Die Ausnahme nach Artikel 1 gilt nur für Rum im Sinne von Artikel 1 Absatz 4 Buchstabe a der Verordnung (EWG) Nr. 1576/89 des Rates vom 29. Mai 1989 zur Festlegung der allgemeinen Regeln für die Begriffsbestimmung, Bezeichnung und Aufmachung von Spirituosen (5), der in den französischen überseeischen Departements aus am Herstellungsort geerntetem Zuckerrohr hergestellt wird und einen Gehalt an anderen flüchtigen Bestandteilen als Ethylalkohol und Methanol von mindestens 225 g/hl reinen Alkohols sowie einen Alkoholgehalt von mindestens 40 % vol aufweist.

Artikel 3

(1)   Der ermäßigte Verbrauchsteuersatz für das in Artikel 2 genannte Erzeugnis gilt nur für ein Jahreskontingent von 108 000 hl reinen Alkohols.

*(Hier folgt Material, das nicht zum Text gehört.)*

test.model (jplfaria/play), a genome-scale metabolic model of an organism or community that the file does not name: subsystems with one or two reactions
The model file names no subsystems; reactions are grouped by the subsystem or pathway that their identifiers have in BiGG, VMH, KEGG or MetaCyc.

Methane metabolism
- ATP + D-fructose-6-phosphate -> ADP + H+ + D-fructose-1,6-bisphosphate in the cytosol. ATP:D-fructose-6-phosphate 1-phosphotransferase (EC 2.7.1.11), encoded by MHM_RS02005.
- D-fructose-1,6-bisphosphate -> Glyceraldehyde3-phosphate + Glycerone-phosphate in the cytosol. D-fructose-1,6-bisphosphate D-glyceraldehyde-3-phosphate-lyase (glycerone-phosphate-forming) (EC 4.1.2.13), no gene assigned.

Galactose metabolism
- ATP + D-Tagatose 6-phosphate <-> ADP + H+ + D-Tagatose 1,6-biphosphate in the cytosol. ATP:D-tagatose-6-phosphate 1-phosphotransferase (EC 2.7.1.144, 2.7.1.11, 2.7.1.56), encoded by MHM_RS02005.

Pentose phosphate pathway
- ATP + ribose-5-phosphate <-> AMP + H+ + PRPP in the cytosol. ATP:D-ribose-5-phosphate diphosphotransferase (EC 2.7.6.1), encoded by MHM_RS00065.

Glycerolipid metabolism
- ATP + Glycerol -> ADP + H+ + Glycerol-3-phosphate in the cytosol. ATP:glycerol 3-phosphotransferase (EC 2.7.1.30), encoded by MHM_RS00375.

Inorganic Ion Transport and Metabolism
- O2 [extracellular space] -> O2 [cytosol]. O2 transport via diffusion, no gene assigned.
- H2O [cytosol] + ATP [cytosol] + fe3 [extracellular space] -> ADP [cytosol] + Phosphate [cytosol] + H+ [cytosol] + fe3 [cytosol]. ATP phosphohydrolase (ferric-ion-transporting) (EC 3.6.3.30), no gene assigned.

sedoheptulose bisphosphate bypass
- ATP + Sedoheptulose7-phosphate -> ADP + H+ + Sedoheptulose 1,7-bisphosphate in the cytosol. ATP:Sedoheptulose 7-phosphate 1-phosphotransferase (EC 2.7.1.11), encoded by MHM_RS02005.

Transport, Golgi Apparatus
- CO2 [extracellular space] <-> CO2 [cytosol]. CO2 transporter via diffusion, no gene assigned.

Oxidoreduction of electron transfer metabolites
- 4.5 H+ [cytosol] + NADH [cytosol] + Ubiquinone-8 [cytosol] -> 3.5 H+ [extracellular space] + Ubiquinol-8 [cytosol] + NAD [cytosol]. NADH dehydrogenase (ubiquinone-8 & 3.5 protons) (EC 1.6.5.3), no gene assigned.

ATP biosynthesis
- 4 H+ [extracellular space] + Phosphate [cytosol] + ADP [cytosol] -> 3 H+ [cytosol] + H2O [cytosol] + ATP [cytosol]. F(1)-ATPase (EC 3.6.3.14), no gene assigned.

Amino Acid Metabolism
- H2O + gly-asp-L <-> Glycine + L-Aspartate in the cytosol. aminopeptidase (EC 3.4.13.18), encoded by MHM_RS01150.
- H2O + gly-glu-L <-> L-Glutamate + Glycine in the cytosol. methionyl aminopeptidase, encoded by MHM_RS01150.

(aminomethyl)phosphonate degradation
- H2O + PPi -> 2 Phosphate + H+ in the cytosol. diphosphate phosphohydrolase (EC 3.6.1.1), encoded by MHM_RS02480.

Arginine and proline metabolism
- L-Glutamate5-semialdehyde -> H2O + H+ + 1-Pyrroline-5-carboxylate in the cytosol. L-glutamate 5-semialdehyde dehydratase (spontaneous), no gene assigned.

Selenoamino acid metabolism
- H2O + ATP + Selenomethionine -> Phosphate + PPi + H+ + Se-Adenosylselenomethionine in the cytosol. ATP:L-selenomethione S-adenosyltransferase (EC 2.5.1.6), encoded by MHM_RS00280.

Oxidative Phosphorylation
- L-Lactate + Ubiquinone-8 -> Pyruvate + Ubiquinol-8 in the cytosol. lactate oxidation (EC 1.1.2.3), encoded by MHM_RS00625.
- L-Lactate + Menaquinone 8 -> Pyruvate + Menaquinol 8 in the cytosol. L-Lactate dehydrogenase (menaquinone) (EC 1.1.2.3), encoded by MHM_RS00625.

Purine and Pyrimidine Biosynthesis
- H+ + dATP + GMP <-> GDP + dADP in the cytosol. guanylate kinase (GMP:dATP), encoded by MHM_RS00725.

Cysteine and methionine metabolism
- H2O + ATP + L-Methionine -> Phosphate + PPi + S-Adenosyl-L-methionine + H+ in the cytosol. ATP:L-methionine S-adenosyltransferase (EC 2.5.1.6), encoded by MHM_RS00280.

Lysine degradation
- 2-Oxo-6-aminocaproate -> H2O + H+ + delta1-Piperideine-2-carboxylate in the cytosol. 6-Amino-2-oxohexanoate cyclation, no gene assigned.

Lysine biosynthesis
- L-2-Amino-6-oxopimelate -> H2O + H+ + tetrahydrodipicolinate in the cytosol. rxn03012 (EC 3.5.99.-), no gene assigned.

Pyruvate metabolism
- 2 Cytochrome c3+ + L-Lactate <-> Pyruvate + 2 H+ + 2 Cytochrome c2+ in the cytosol. (S)-Lactate:ferricytochrome-c 2-oxidoreductase (EC 1.1.2.3), encoded by MHM_RS00625.

Glutathione metabolism
- H2O + Cys-Gly <-> Glycine + L-Cysteine in the cytosol. L-cysteinylglycine dipeptidase (EC 3.4.11.2, 3.4.13.18, 3.4.13.-, 3.4.11.23, 3.4.11.1), encoded by MHM_RS01150.

Nicotinate and nicotinamide metabolism
- PPi + Nicotinate ribonucleotide <-> PRPP + Niacin in the cytosol. Nicotinate D-ribonucleotide:diphosphate phosphoribosyltransferase (EC 2.4.2.11), encoded by MHM_RS00840.

Nucleotide Metabolism
- AMP + Triphosphate <-> ADP + PPi in the cytosol. adenylate kinase (Inorganic triphosphate), encoded by MHM_RS01145.

Transport, periplasmatic
- L-Proline [extracellular space] + H+ [extracellular space] <-> H+ [cytosol] + L-Proline [cytosol]. L-proline transport in via proton symport, no gene assigned.

Transport, Mitochondrial
- L-Tryptophan [extracellular space] + H+ [extracellular space] <-> L-Tryptophan [cytosol] + H+ [cytosol]. L-tryptophan transport in via proton symport (EC 2.A.3.1.-), no gene assigned.
- H+ [extracellular space] + L-Methionine [extracellular space] <-> L-Methionine [cytosol] + H+ [cytosol]. L-methionine reversible transport via proton symport, no gene assigned.

iron reduction and absorption
- NAD + 2 Fe2+ + H+ <-> NADH + 2 fe3 in the cytosol. Fe2+:NAD+ oxidoreductase (EC 1.16.1.7), no gene assigned.

Transport, Outer Membrane Porin
- Niacin [extracellular space] <-> Niacin [cytosol]. Nicotinate transport (Plasma membrane), no gene assigned.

(2)   Der ermäßigte Steuersatz kann niedriger sein als der Mindestverbrauchsteuersatz für Alkohol gemäß der Richtlinie 92/84/EWG, darf jedoch den normalen nationalen Verbrauchsteuersatz für Alkohol um nicht mehr als 50 % unterschreiten.

Artikel 4

Frankreich legt der Kommission bis zum 30. Juni 2010 einen Bericht vor, damit diese prüfen kann, ob die Gründe für die Steuerermäßigung weiterhin gegeben sind und ob das Kontingent in Anbetracht der Marktentwicklung gegebenenfalls angepasst werden muss.

Artikel 5

Diese Entscheidung gilt vom 1. Januar 2007 bis zum 31. Dezember 2012.

Artikel 6

(1)   Die Entscheidung 2002/166/EG des Rates vom 18. Februar 2002 wird aufgehoben.

(2)   Bezugnahmen auf die aufgehobene Entscheidung gelten als Bezugnahmen auf die vorliegende Entscheidung.

Artikel 7

Diese Entscheidung ist an die Französische Republik gerichtet.

Geschehen zu Luxemburg am 9. Oktober 2007.

Im Namen des Rates

Der Präsident

F. TEIXEIRA DOS SANTOS


(1)  Stellungnahme vom 25. September 2007 (noch nicht im Amtsblatt veröffentlicht).

(2)  ABl. L 55 vom 26.2.2002, S. 33.

(3)  ABl. L 316 vom 31.10.1992, S. 29.

(4)  ABl. L 42 vom 14.2.2006, S. 1. Verordnung geändert durch die Verordnung (EG) Nr. 2013/2006 (ABl. L 384 vom 29.12.2006, S. 13).

(5)  ABl. L 160 vom 12.6.1989, S. 1. Verordnung zuletzt geändert durch die Beitrittsakte von 2005.